* Problem description: Filter these entries down to the lines that hold the word "butenyl", and show each of them.

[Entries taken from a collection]

*-*-*

One subsystem of AGORA2 Escherichia coli KTE93, a genome-scale metabolic model of Escherichia coli KTE93, version 2.01: 20 reactions and 18 genes.

- Glyceraldehyde 3-phosphate + H+ + Pyruvate → CO2 + 1-deoxy-D-xylulose 5-phosphate in the cytosol. 1-deoxy-D-xylulose 5-phosphate synthase (EC 4.1.3.37), encoded by 1182696.3.561.peg.
- 1-deoxy-D-xylulose 5-phosphate + H+ + NADPH ⇌ 2-C-methyl-D-erythritol 4-phosphate + NADP+ in the cytosol. 1-deoxy-D-xylulose reductoisomerase, reversible (EC 1.1.1.267), encoded by A1WE_RS21615 or WP_000811913.1.
- 2-C-methyl-D-erythritol 4-phosphate + CTP + H+ → 4-(cytidine 5-diphospho)-2-C-methyl-D-erythritol + Diphosphate in the cytosol. 2-C-methyl-D-erythritol 4-phosphate cytidylyltransferase (EC 2.7.7.60), encoded by A1WE_RS08565 or WP_000246149.1.
- 4-(cytidine 5-diphospho)-2-C-methyl-D-erythritol + ATP → 2-phospho-4-(cytidine 5-diphospho)-2-C-methyl-D-erythritol + ADP + H+ in the cytosol. 4-(cytidine 5-diphospho)-2-C-methyl-D-erythritol kinase (EC 2.7.1.148), encoded by A1WE_RS15920.
- 2-phospho-4-(cytidine 5-diphospho)-2-C-methyl-D-erythritol → 2-C-methyl-D-erythritol 2,4-cyclodiphosphate + CMP in the cytosol. 2-C-methyl-D-erythritol 2,4-cyclodiphosphate synthase (EC 4.6.1.12), encoded by A1WE_RS08570 or WP_001219238.1.
- 2-C-methyl-D-erythritol 2,4-cyclodiphosphate + NADH → 1-hydroxy-2-methyl-2-(E)-butenyl 4-diphosphate + H2O + NAD+ in the cytosol. 2C-methyl-D-erythritol 2,4 cyclodiphosphate dehydratase (EC 1.17.7.1), encoded by A1WE_RS09525.
- 1-hydroxy-2-methyl-2-(E)-butenyl 4-diphosphate + H+ + NADH → Dimethylallyl diphosphate + H2O + NAD+ in the cytosol. 1-hydroxy-2-methyl-2-(E)-butenyl 4-diphosphate reductase (dmpp) (EC 1.17.1.2), encoded by A1WE_RS22340 or WP_001166403.1.
- Aspulvinone E + 2 Dimethylallyl diphosphate ⇌ Aspulvinone H + 2 Diphosphate in the cytosol. Dimethylallyl-diphosphate:aspulvinone-E dimethylallyltransferase, encoded by A1WE_RS01430.
- 1-hydroxy-2-methyl-2-(E)-butenyl 4-diphosphate + H+ + NADPH ⇌ Dimethylallyl diphosphate + H2O + NADP+ in the cytosol. 4-hydroxy-3-methylbut-2-enyl diphosphate reductase (NADP), reversible (EC 1.17.1.2), encoded by WP_001166403.1 or A1WE_RS22340.
- Dimethylallyl diphosphate + Leachianone G ⇌ Diphosphate + Sophoraflavanone G in the cytosol. dimethylallyl-diphosphate:leachianone-G 2-dimethylallyltransferase, encoded by A1WE_RS00710.
- Dimethylallyl diphosphate + Naringenin ⇌ Flavaprenin + Diphosphate in the cytosol. dimethylallyl-diphosphate:naringenin 8-dimethylallyltransferase, encoded by A1WE_RS02055 or WP_001305044.1.
- 1-hydroxy-2-methyl-2-(E)-butenyl 4-diphosphate + H+ + NADH → H2O + Isopentenyl diphosphate + NAD+ in the cytosol. 1-hydroxy-2-methyl-2-(E)-butenyl 4-diphosphate reductase (ipdp) (EC 1.17.1.2), encoded by A1WE_RS22340 or WP_001166403.1.
- 2-trans,6-trans,10-trans-geranylgeranyl diphosphate(3-) + Isopentenyl diphosphate → all-trans-Pentaprenyl diphosphate + Diphosphate in the cytosol. geranylgeranyltranstransferase (EC 2.5.1.81), encoded by WP_001047347.1 or A1WE_RS05855.
- Isopentenyl diphosphate + all-trans-Pentaprenyl diphosphate → all-trans-Hexaprenyl diphosphate + Diphosphate in the cytosol. trans-pentaprenyltranstransferase (EC 2.5.1.90), encoded by WP_001047347.1 or A1WE_RS05855.
- all-trans-Hexaprenyl diphosphate + Isopentenyl diphosphate → all-trans-Heptaprenyl diphosphate + Diphosphate in the cytosol. trans-hexaprenyltranstransferase (EC 2.5.1.30), encoded by A1WE_RS05855 or WP_001047347.1.
- all-trans-Heptaprenyl diphosphate + Isopentenyl diphosphate → all-trans-Octaprenyl diphosphate + Diphosphate in the cytosol. all-trans-Heptaprenyltransferase (EC 2.5.1.90), encoded by WP_001047347.1 or A1WE_RS05855.
- Farnesyl diphosphate + 4 Isopentenyl diphosphate → all-trans-Heptaprenyl diphosphate + 4 Diphosphate in the cytosol. prenyl transferase (EC 2.5.1.30), no gene assigned.
- 1-hydroxy-2-methyl-2-(E)-butenyl 4-diphosphate + H+ + NADPH → H2O + Isopentenyl diphosphate + NADP+ in the cytosol. isopentenyl-diphosphateNAD(P)+ oxidoreductase (EC 1.17.1.2), encoded by A1WE_RS22340 or WP_001166403.1.
- H2O + O2 + Prenyl-L-cysteine → L-cysteine + Hydrogen peroxide + Prenal in the cytosol. S-prenyl-L-cysteine:oxygen oxidoreductase, encoded by WP_001519186.1.
- 4-hydroxybenzoate + all-trans-Nonaprenyl diphosphate; solanesyl diphosphate ⇌ Nonaprenyl-4-hydroxybenzoate + Diphosphate in the cytosol. solanesyl-diphosphate:4-hydroxybenzoate nonaprenyltransferase, encoded by A1WE_RS01430.

Genes: A1WE_RS15920, A1WE_RS01430, A1WE_RS22340, WP_001166403.1, A1WE_RS21615, WP_000811913.1, 1182696.3.561.peg, WP_001047347.1, A1WE_RS05855, A1WE_RS00710, A1WE_RS09525, A1WE_RS08570, WP_001219238.1, A1WE_RS08565, WP_000246149.1, A1WE_RS02055, WP_001305044.1, WP_001519186.1

Subsystem: Terpenoid backbone biosynthesis
One subsystem of Automatically generated from KEGG database (eljungqvist/eciGEL), a genome-scale metabolic model of an organism or community that the file does not name: 5 reactions and 5 genes.

reaction | equation | compartment | EC | gene rule | PMID
O3-acetyl-L-serine:hydrogen-sulfide 2-amino-2-carboxyethyltransferase; | Hydrogen sulfide + O-Acetyl-L-serine → Acetate + H+ + L-Cysteine | cytosol | 2.5.1.47, 2.5.1.65 | IB49_10545 | -
Succinyl-CoA:L-homoserine O-succinyltransferase | Succinyl-CoA + L-Homoserine → CoA + O-Succinyl-L-homoserine | cytosol | - | IB49_00960 | -
O4-succinyl-L-homoserine:hydrogen sulfide S-(3-amino-3-carboxypropyl)transferase; | Hydrogen sulfide + O-Succinyl-L-homoserine → Succinate + H+ + L-Homocysteine | cytosol | 2.5.1.48, 2.5.1.- | IB49_04570 | -
O4-succinyl-L-homoserine:hydrogen sulfide S-(3-amino-3-carboxypropyl)transferase; | Hydrogen sulfide + O-Succinyl-L-homoserine → Succinate + H+ + L-Homocysteine | cytosol | 2.5.1.48, 2.5.1.- | IB49_11840 | -
O4-succinyl-L-homoserine:hydrogen sulfide S-(3-amino-3-carboxypropyl)transferase; | Hydrogen sulfide + O-Succinyl-L-homoserine → Succinate + H+ + L-Homocysteine | cytosol | 2.5.1.48, 2.5.1.- | IB49_14655 | -

Genes: IB49_10545, IB49_04570, IB49_11840, IB49_14655, IB49_00960

Subsystem: Cysteine and methionine metabolism, Sulfur metabolism
Purine metabolism - Burkholderia cenocepacia DWS 37E-2
KEGG pathway bcew00230
Organism: Burkholderia cenocepacia DWS 37E-2 (Prokaryotes > Bacteria > Betaproteobacteria > Burkholderia)
Only part of this genome's gene assignments is listed here.
Class: Metabolism > Nucleotide metabolism

## De novo purine biosynthesis, PRPP + glutamine => IMP (module M00048, complete in this genome)
1. 5-Phospho-alpha-D-ribose 1-diphosphate + L-Glutamine => 5-Phosphoribosylamine. 5-Phosphoribosylamine + Diphosphate + L-Glutamate <=> L-Glutamine + 5-Phospho-alpha-D-ribose 1-diphosphate + H2O (R01072, EC 2.4.2.14). Catalysed by amidophosphoribosyltransferase: purF (DM40_3967).
2. 5-Phosphoribosylamine => 5'-Phosphoribosylglycinamide. ATP + 5-Phosphoribosylamine + Glycine <=> ADP + Orthophosphate + 5'-Phosphoribosylglycinamide (R04144, EC 6.3.4.13). Catalysed by phosphoribosylamine---glycine ligase: purD (DM40_2947).
3. 5'-Phosphoribosylglycinamide => 5'-Phosphoribosyl-N-formylglycinamide. 10-Formyltetrahydrofolate + 5'-Phosphoribosylglycinamide <=> Tetrahydrofolate + 5'-Phosphoribosyl-N-formylglycinamide (R04325, EC 2.1.2.2). Catalysed by phosphoribosylglycinamide formyltransferase 1: purN (DM40_146). Alternatively: Formate + ATP + 5'-Phosphoribosylglycinamide <=> ADP + Orthophosphate + 5'-Phosphoribosyl-N-formylglycinamide (R06974, EC 6.3.1.21). Catalysed by phosphoribosylglycinamide formyltransferase 2: purT (DM40_2972).
4. 5'-Phosphoribosyl-N-formylglycinamide => 2-(Formamido)-N1-(5'-phosphoribosyl)acetamidine. ATP + 5'-Phosphoribosyl-N-formylglycinamide + L-Glutamine + H2O <=> ADP + Orthophosphate + 2-(Formamido)-N1-(5'-phosphoribosyl)acetamidine + L-Glutamate (R04463, EC 6.3.5.3). Catalysed by phosphoribosylformylglycinamidine synthase: purL (DM40_2514).
5. 2-(Formamido)-N1-(5'-phosphoribosyl)acetamidine => Aminoimidazole ribotide. ATP + 2-(Formamido)-N1-(5'-phosphoribosyl)acetamidine <=> ADP + Orthophosphate + Aminoimidazole ribotide (R04208, EC 6.3.3.1). Catalysed by phosphoribosylformylglycinamidine cyclo-ligase: purM (DM40_1451).
6. Aminoimidazole ribotide => 5-Carboxyamino-1-(5-phospho-D-ribosyl)imidazole. ATP + Aminoimidazole ribotide + HCO3- <=> ADP + Orthophosphate + 5-Carboxyamino-1-(5-phospho-D-ribosyl)imidazole (R07404, EC 6.3.4.18). Catalysed by 5-(carboxyamino)imidazole ribonucleotide synthase: purK (DM40_254).
7. 5-Carboxyamino-1-(5-phospho-D-ribosyl)imidazole <=> 1-(5-Phospho-D-ribosyl)-5-amino-4-imidazolecarboxylate (R07405, EC 5.4.99.18). Catalysed by 5-(carboxyamino)imidazole ribonucleotide mutase: purE (DM40_255).
8. 1-(5-Phospho-D-ribosyl)-5-amino-4-imidazolecarboxylate <=> 1-(5'-Phosphoribosyl)-5-amino-4-(N-succinocarboxamide)-imidazole. ATP + 1-(5-Phospho-D-ribosyl)-5-amino-4-imidazolecarboxylate + L-Aspartate <=> ADP + Orthophosphate + 1-(5'-Phosphoribosyl)-5-amino-4-(N-succinocarboxamide)-imidazole (R04591, EC 6.3.2.6). Catalysed by phosphoribosylaminoimidazole-succinocarboxamide synthase: purC (DM40_256).
9. 1-(5'-Phosphoribosyl)-5-amino-4-(N-succinocarboxamide)-imidazole <=> 1-(5'-Phosphoribosyl)-5-amino-4-imidazolecarboxamide. 1-(5'-Phosphoribosyl)-5-amino-4-(N-succinocarboxamide)-imidazole <=> Fumarate + 1-(5'-Phosphoribosyl)-5-amino-4-imidazolecarboxamide (R04559, EC 4.3.2.2). Catalysed by adenylosuccinate lyase: purB (DM40_1364).
10. 1-(5'-Phosphoribosyl)-5-amino-4-imidazolecarboxamide => 1-(5'-Phosphoribosyl)-5-formamido-4-imidazolecarboxamide. 10-Formyltetrahydrofolate + 1-(5'-Phosphoribosyl)-5-amino-4-imidazolecarboxamide <=> Tetrahydrofolate + 1-(5'-Phosphoribosyl)-5-formamido-4-imidazolecarboxamide (R04560, EC 2.1.2.3). Catalysed by phosphoribosylaminoimidazolecarboxamide formyltransferase / IMP cyclohydrolase: purH (DM40_1387).
11. 1-(5'-Phosphoribosyl)-5-formamido-4-imidazolecarboxamide <=> IMP. IMP + H2O <=> 1-(5'-Phosphoribosyl)-5-formamido-4-imidazolecarboxamide (R01127, EC 3.5.4.10). Catalysed by phosphoribosylaminoimidazolecarboxamide formyltransferase / IMP cyclohydrolase: purH.
Glycerol-3-phosphate acyltransferase (C16:0) | Glycerol 3-phosphate + Palmitoyl-ACP (n-C16:0ACP) => 1-hexadecanoyl-sn-glycerol 3-phosphate + Acyl carrier protein | cytosol | 2.3.1.15 | WP_003560592.1 or WP_004561583.1 | -
Glycerol-3-phosphate acyltransferase (C16:1) | Glycerol 3-phosphate + Cis-hexadec-9-enoyl-[acyl-carrier protein] (n-C16:1) => 1-hexadec-9-enoyl-sn-glycerol 3-phosphate + Acyl carrier protein | cytosol | 2.3.1.15 | WP_003560592.1 or WP_004561583.1 | -
Glycerol-3-phosphate acyltransferase (C18:0) | Glycerol 3-phosphate + Octadecanoyl-ACP (n-C18:0ACP) => 1-octadecanoyl-sn-glycerol 3-phosphate + Acyl carrier protein | cytosol | 2.3.1.15 | WP_003560592.1 or WP_004561583.1 | -
Glycerol-3-phosphate acyltransferase (C18:1) | Glycerol 3-phosphate + Cis-octadec-11-enoyl-[acyl-carrier protein] (n-C18:1) => 1-octadec-11-enoyl-sn-glycerol 3-phosphate + Acyl carrier protein | cytosol | 2.3.1.15 | WP_003560592.1 or WP_004561583.1 | -
Glycerol-3-phosphate dehydrogenase (NAD) | Glycerol 3-phosphate + NAD+ <=> Dihydroxyacetone phosphate + H+ + NADH | cytosol | 1.1.1.94 | WP_035462846.1 | -
Lysophospholipase L2 (2-acylglycerophosphotidate, n-C16:0) | 2-hexadecanoyl-sn-glycerol 3-phosphate + H2O => Glycerol 3-phosphate + 2 H+ + Hexadecanoate (n-C16:0) | cytosol | 3.1.1.5 | WP_004561460.1 | -
Lysophospholipase L2 (2-acylglycerophosphotidate, n-C16:1) | 2-hexadec-9-enoyl-sn-glycerol 3-phosphate + H2O => Glycerol 3-phosphate + 2 H+ + Hexadecenoate (n-C16:1) | cytosol | - | WP_004561460.1 | -
Lysophospholipase L2 (2-acylglycerophosphotidate, n-C18:0) | 2-octadecanoyl-sn-glycerol 3-phosphate + H2O => Glycerol 3-phosphate + 2 H+ + Octadecanoate (n-C18:0) | cytosol | 3.1.1.5 | WP_004561460.1 | -
Lysophospholipase L2 (2-acylglycerophosphotidate, n-C18:1) | 2-octadec-11-enoyl-sn-glycerol 3-phosphate + H2O => Glycerol 3-phosphate + 2 H+ + Octadecenoate (n-C18:1) | cytosol | - | WP_004561460.1 | -
Lysophospholipase L2 (2-acylglycerophosphoethanolamine, n-C12:0) | 2-Acyl-sn-glycero-3-phosphoethanolamine (n-C12:0) + H2O => Dodecanoate (n-C12:0) + Sn-Glycero-3-phosphoethanolamine + H+ | cytosol | - | WP_004561460.1 | -
Glycerophosphodiester phosphodiesterase (Glycerophosphoethanolamine) | Sn-Glycero-3-phosphoethanolamine + H2O => Ethanolamine + Glycerol 3-phosphate + H+ | cytosol | 3.1.4.46 | WP_003556711.1 or WP_003556719.1 or WP_003635243.1 or WP_004561604.1 | -
Lysophospholipase L2 (2-acylglycerophosphoethanolamine, n-C14:0) | 2-Acyl-sn-glycero-3-phosphoethanolamine (n-C14:0) + H2O => Sn-Glycero-3-phosphoethanolamine + H+ + Tetradecanoate (n-C14:0) | cytosol | - | WP_004561460.1 | -
Lysophospholipase L2 (2-acylglycerophosphoethanolamine, n-C16:0) | 2-Acyl-sn-glycero-3-phosphoethanolamine (n-C16:0) + H2O => Sn-Glycero-3-phosphoethanolamine + H+ + Hexadecanoate (n-C16:0) | cytosol | 3.1.1.5 | WP_004561460.1 | -
Lysophospholipase L2 (2-acylglycerophosphoethanolamine, n-C16:1) | 2-Acyl-sn-glycero-3-phosphoethanolamine (n-C16:1) + H2O => Sn-Glycero-3-phosphoethanolamine + H+ + Hexadecenoate (n-C16:1) | cytosol | - | WP_004561460.1 | -
Lysophospholipase L2 (2-acylglycerophosphoethanolamine, n-C18:0) | 2-Acyl-sn-glycero-3-phosphoethanolamine (n-C18:0) + H2O => Sn-Glycero-3-phosphoethanolamine + H+ + Octadecanoate (n-C18:0) | cytosol | 3.1.1.5 | WP_004561460.1 | -
Lysophospholipase L2 (2-acylglycerophosphoethanolamine, n-C18:1) | 2-Acyl-sn-glycero-3-phosphoethanolamine (n-C18:1) + H2O => Sn-Glycero-3-phosphoethanolamine + H+ + Octadecenoate (n-C18:1) | cytosol | - | WP_004561460.1 | -
Lysophospholipase L2 (2-acylglycerophosphoglycerol, n-C12:0) | 2-Acyl-sn-glycero-3-phosphoglycerol (n-C12:0) + H2O => Dodecanoate (n-C12:0) + Glycerophosphoglycerol + H+ | cytosol | - | WP_004561460.1 | -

*-*-*

* The completed task:
- 2-C-methyl-D-erythritol 2,4-cyclodiphosphate + NADH → 1-hydroxy-2-methyl-2-(E)-butenyl 4-diphosphate + H2O + NAD+ in the cytosol. 2C-methyl-D-erythritol 2,4 cyclodiphosphate dehydratase (EC 1.17.7.1), encoded by A1WE_RS09525.
- 1-hydroxy-2-methyl-2-(E)-butenyl 4-diphosphate + H+ + NADH → Dimethylallyl diphosphate + H2O + NAD+ in the cytosol. 1-hydroxy-2-methyl-2-(E)-butenyl 4-diphosphate reductase (dmpp) (EC 1.17.1.2), encoded by A1WE_RS22340 or WP_001166403.1.
- 1-hydroxy-2-methyl-2-(E)-butenyl 4-diphosphate + H+ + NADPH ⇌ Dimethylallyl diphosphate + H2O + NADP+ in the cytosol. 4-hydroxy-3-methylbut-2-enyl diphosphate reductase (NADP), reversible (EC 1.17.1.2), encoded by WP_001166403.1 or A1WE_RS22340.
- 1-hydroxy-2-methyl-2-(E)-butenyl 4-diphosphate + H+ + NADH → H2O + Isopentenyl diphosphate + NAD+ in the cytosol. 1-hydroxy-2-methyl-2-(E)-butenyl 4-diphosphate reductase (ipdp) (EC 1.17.1.2), encoded by A1WE_RS22340 or WP_001166403.1.
- 1-hydroxy-2-methyl-2-(E)-butenyl 4-diphosphate + H+ + NADPH → H2O + Isopentenyl diphosphate + NADP+ in the cytosol. isopentenyl-diphosphateNAD(P)+ oxidoreductase (EC 1.17.1.2), encoded by A1WE_RS22340 or WP_001166403.1.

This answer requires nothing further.